**Exercise requirements:** Go through the listing below and return each line that includes "propyldihydrolipoyl".
Top of Extracted records
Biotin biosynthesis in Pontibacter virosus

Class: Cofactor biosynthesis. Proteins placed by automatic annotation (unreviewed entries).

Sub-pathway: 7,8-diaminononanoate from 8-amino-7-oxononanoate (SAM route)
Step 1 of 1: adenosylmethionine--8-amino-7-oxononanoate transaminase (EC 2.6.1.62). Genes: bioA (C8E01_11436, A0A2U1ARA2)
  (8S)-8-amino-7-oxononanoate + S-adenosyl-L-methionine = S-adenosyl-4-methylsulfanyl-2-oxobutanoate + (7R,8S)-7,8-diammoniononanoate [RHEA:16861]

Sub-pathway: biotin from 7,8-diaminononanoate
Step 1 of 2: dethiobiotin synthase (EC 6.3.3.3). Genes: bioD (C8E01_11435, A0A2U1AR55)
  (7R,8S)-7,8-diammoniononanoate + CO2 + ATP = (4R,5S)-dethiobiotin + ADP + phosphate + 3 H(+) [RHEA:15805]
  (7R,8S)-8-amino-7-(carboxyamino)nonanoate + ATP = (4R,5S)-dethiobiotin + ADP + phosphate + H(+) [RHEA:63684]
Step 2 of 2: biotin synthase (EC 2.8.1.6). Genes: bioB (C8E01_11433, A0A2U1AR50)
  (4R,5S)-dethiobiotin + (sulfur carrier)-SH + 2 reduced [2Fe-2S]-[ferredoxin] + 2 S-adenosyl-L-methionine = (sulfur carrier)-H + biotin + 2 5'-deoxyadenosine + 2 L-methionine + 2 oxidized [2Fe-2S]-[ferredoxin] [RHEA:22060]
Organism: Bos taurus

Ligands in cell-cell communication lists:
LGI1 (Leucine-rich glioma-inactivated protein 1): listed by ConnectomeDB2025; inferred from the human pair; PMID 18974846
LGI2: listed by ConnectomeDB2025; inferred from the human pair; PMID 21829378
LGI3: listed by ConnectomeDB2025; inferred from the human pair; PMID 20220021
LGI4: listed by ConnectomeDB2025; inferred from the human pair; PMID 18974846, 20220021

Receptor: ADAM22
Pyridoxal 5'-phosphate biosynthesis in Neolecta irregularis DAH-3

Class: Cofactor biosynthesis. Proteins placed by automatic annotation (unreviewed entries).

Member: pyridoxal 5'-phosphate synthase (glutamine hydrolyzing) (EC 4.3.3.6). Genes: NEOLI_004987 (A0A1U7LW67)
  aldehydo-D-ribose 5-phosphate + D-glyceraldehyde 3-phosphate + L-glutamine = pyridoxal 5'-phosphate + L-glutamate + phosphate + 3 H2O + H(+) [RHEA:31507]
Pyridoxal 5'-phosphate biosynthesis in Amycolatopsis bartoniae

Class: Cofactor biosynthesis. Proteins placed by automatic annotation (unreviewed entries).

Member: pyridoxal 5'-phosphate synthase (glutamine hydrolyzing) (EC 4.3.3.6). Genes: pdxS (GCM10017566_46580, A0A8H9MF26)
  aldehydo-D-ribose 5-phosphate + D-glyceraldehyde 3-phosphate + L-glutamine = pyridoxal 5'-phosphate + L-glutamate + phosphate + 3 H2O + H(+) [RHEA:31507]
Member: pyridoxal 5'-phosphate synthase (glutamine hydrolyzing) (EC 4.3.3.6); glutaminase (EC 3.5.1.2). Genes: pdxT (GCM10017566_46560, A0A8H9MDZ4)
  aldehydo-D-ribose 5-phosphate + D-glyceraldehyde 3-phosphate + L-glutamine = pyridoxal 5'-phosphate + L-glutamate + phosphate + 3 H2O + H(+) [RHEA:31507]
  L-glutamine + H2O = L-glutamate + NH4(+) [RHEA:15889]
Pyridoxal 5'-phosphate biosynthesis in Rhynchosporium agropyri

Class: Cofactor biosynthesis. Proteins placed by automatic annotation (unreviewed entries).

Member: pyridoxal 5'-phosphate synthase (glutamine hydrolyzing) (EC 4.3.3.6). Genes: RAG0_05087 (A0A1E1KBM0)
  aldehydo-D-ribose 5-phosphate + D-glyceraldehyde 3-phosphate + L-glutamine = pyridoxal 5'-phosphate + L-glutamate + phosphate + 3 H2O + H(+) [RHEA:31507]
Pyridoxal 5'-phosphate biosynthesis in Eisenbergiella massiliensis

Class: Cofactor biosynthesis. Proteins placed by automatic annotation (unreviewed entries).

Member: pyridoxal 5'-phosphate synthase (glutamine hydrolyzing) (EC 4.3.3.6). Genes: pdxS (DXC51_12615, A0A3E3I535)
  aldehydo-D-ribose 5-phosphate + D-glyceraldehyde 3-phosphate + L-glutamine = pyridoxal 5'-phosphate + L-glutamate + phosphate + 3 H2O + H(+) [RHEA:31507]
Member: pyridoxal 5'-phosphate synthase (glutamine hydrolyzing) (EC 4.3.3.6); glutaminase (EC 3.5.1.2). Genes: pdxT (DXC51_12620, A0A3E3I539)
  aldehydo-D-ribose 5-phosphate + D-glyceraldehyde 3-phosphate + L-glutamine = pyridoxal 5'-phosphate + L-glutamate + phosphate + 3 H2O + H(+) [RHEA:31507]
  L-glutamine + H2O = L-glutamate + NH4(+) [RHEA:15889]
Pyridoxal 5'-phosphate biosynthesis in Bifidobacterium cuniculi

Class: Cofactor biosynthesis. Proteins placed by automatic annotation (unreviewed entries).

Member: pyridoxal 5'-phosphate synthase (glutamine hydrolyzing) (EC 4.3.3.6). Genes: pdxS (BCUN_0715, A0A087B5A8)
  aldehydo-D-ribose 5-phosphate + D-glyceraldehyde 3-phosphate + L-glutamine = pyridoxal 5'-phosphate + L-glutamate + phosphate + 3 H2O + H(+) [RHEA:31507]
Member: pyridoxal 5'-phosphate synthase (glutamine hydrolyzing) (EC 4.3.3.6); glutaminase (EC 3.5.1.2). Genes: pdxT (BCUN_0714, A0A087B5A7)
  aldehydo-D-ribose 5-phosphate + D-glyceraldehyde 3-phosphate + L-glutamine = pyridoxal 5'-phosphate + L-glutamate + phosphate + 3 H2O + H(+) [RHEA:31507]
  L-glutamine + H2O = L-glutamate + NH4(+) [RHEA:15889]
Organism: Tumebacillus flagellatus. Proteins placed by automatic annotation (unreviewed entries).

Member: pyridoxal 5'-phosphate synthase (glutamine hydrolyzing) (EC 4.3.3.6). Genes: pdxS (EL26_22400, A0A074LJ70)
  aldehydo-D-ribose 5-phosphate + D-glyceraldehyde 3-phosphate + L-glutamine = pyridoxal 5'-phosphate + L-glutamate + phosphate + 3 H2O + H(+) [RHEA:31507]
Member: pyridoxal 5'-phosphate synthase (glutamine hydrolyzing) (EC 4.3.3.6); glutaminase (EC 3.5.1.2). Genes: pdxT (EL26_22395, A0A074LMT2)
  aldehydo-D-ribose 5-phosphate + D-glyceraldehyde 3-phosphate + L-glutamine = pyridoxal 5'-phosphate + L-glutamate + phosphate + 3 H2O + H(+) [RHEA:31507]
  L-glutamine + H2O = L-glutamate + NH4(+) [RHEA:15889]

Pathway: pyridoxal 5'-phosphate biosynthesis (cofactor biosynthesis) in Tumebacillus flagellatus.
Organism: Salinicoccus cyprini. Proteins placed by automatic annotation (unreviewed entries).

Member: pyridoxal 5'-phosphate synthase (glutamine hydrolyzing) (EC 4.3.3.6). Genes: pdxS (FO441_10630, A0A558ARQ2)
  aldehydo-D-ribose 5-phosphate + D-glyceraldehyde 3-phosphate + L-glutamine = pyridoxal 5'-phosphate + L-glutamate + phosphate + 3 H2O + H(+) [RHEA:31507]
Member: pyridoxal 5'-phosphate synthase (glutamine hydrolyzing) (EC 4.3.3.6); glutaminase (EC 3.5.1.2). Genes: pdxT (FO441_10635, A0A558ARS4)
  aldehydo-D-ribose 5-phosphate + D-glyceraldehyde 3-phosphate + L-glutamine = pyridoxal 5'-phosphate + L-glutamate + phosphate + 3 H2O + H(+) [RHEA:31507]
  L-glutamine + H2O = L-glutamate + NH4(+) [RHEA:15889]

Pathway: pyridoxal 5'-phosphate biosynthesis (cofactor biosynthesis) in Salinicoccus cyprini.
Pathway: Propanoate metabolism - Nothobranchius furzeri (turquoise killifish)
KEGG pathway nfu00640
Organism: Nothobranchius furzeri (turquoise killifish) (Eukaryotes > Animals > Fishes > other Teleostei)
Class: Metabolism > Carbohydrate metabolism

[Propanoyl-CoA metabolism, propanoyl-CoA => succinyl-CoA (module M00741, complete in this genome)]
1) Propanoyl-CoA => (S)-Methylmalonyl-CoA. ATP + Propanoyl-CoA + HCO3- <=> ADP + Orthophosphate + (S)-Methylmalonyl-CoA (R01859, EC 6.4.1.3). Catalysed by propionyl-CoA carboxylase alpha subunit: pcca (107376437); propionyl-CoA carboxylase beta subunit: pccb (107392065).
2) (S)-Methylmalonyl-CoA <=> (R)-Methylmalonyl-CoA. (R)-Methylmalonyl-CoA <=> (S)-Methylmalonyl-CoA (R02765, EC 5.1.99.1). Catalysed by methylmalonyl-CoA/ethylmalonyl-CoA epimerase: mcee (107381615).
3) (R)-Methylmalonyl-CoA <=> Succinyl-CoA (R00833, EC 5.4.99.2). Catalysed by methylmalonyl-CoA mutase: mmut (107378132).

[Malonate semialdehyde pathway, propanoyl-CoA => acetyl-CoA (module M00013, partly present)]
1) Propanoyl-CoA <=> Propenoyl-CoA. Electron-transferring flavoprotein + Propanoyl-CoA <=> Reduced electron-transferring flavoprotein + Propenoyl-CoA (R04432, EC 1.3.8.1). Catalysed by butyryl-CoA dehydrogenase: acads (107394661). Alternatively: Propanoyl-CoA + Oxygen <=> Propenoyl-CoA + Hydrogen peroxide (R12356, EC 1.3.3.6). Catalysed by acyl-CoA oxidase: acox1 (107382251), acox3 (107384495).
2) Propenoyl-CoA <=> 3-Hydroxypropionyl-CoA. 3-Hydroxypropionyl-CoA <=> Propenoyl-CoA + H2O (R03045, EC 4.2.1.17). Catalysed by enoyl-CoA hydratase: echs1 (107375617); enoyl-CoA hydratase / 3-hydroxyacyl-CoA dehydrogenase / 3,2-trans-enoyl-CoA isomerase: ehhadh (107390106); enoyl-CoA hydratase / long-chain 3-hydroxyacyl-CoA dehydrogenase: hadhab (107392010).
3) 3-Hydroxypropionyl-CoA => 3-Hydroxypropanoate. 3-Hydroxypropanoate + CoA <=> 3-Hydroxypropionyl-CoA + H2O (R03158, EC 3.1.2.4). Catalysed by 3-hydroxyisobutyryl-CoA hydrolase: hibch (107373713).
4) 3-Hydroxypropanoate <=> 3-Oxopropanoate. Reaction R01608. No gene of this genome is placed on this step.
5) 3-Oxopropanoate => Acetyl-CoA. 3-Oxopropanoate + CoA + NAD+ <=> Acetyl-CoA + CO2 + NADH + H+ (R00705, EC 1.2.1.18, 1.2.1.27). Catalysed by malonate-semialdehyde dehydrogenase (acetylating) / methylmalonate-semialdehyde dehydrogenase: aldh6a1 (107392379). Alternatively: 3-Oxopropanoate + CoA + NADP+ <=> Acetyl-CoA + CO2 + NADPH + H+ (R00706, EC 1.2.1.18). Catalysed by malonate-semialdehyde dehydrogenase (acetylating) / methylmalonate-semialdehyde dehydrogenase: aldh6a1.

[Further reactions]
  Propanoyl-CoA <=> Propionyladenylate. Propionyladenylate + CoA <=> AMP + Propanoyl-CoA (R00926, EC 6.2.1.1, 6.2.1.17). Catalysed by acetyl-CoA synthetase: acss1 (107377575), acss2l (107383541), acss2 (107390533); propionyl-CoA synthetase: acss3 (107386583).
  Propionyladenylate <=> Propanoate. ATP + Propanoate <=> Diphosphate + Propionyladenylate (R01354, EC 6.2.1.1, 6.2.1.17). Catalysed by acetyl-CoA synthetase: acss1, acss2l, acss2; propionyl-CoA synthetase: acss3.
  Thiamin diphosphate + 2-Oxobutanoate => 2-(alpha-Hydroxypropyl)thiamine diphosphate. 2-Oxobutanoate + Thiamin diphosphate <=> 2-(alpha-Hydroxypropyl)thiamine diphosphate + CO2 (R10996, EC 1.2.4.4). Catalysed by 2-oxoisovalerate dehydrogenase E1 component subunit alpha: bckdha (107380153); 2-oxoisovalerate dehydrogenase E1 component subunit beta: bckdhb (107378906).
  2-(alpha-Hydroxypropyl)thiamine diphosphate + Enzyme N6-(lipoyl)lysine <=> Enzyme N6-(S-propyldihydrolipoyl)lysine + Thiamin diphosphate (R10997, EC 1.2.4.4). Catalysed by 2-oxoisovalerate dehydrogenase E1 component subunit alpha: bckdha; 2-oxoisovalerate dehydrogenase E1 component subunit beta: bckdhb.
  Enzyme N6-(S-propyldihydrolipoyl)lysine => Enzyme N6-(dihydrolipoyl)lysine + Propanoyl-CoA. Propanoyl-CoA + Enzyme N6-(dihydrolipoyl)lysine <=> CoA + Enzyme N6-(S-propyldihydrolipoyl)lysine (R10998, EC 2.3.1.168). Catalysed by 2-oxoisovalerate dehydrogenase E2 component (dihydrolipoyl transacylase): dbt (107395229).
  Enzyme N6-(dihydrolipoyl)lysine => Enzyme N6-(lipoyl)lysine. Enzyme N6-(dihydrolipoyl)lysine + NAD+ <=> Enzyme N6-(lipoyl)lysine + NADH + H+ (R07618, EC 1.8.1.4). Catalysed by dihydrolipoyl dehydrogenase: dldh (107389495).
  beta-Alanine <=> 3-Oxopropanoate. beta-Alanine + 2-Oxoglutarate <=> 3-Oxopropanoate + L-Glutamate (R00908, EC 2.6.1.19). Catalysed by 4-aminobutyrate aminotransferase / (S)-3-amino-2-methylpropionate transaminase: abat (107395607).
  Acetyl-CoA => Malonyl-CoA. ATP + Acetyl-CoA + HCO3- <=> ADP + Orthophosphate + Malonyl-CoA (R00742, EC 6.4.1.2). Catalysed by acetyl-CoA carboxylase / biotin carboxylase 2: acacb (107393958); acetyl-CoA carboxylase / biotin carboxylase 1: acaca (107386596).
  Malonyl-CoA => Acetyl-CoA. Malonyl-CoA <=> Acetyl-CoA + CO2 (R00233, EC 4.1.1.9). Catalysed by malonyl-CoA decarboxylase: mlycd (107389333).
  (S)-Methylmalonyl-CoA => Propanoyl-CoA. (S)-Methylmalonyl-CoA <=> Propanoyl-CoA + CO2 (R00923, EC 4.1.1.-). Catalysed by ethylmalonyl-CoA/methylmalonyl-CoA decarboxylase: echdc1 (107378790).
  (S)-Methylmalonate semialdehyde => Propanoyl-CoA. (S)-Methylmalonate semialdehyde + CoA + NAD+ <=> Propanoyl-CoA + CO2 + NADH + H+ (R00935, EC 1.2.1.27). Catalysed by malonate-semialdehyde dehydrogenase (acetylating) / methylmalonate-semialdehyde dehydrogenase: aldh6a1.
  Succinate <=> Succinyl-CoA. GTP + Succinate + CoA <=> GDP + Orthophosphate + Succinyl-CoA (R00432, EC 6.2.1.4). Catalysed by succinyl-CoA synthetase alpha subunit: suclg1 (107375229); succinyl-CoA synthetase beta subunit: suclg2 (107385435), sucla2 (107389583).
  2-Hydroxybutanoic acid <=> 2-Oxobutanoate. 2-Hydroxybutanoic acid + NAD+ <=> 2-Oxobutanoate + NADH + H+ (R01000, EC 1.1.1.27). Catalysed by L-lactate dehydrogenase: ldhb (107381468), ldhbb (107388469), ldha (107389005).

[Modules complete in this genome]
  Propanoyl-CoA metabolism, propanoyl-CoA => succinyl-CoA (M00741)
Bottom of Extracted records
**Written answer:**
  2-(alpha-Hydroxypropyl)thiamine diphosphate + Enzyme N6-(lipoyl)lysine <=> Enzyme N6-(S-propyldihydrolipoyl)lysine + Thiamin diphosphate (R10997, EC 1.2.4.4). Catalysed by 2-oxoisovalerate dehydrogenase E1 component subunit alpha: bckdha; 2-oxoisovalerate dehydrogenase E1 component subunit beta: bckdhb.
  Enzyme N6-(S-propyldihydrolipoyl)lysine => Enzyme N6-(dihydrolipoyl)lysine + Propanoyl-CoA. Propanoyl-CoA + Enzyme N6-(dihydrolipoyl)lysine <=> CoA + Enzyme N6-(S-propyldihydrolipoyl)lysine (R10998, EC 2.3.1.168). Catalysed by 2-oxoisovalerate dehydrogenase E2 component (dihydrolipoyl transacylase): dbt (107395229).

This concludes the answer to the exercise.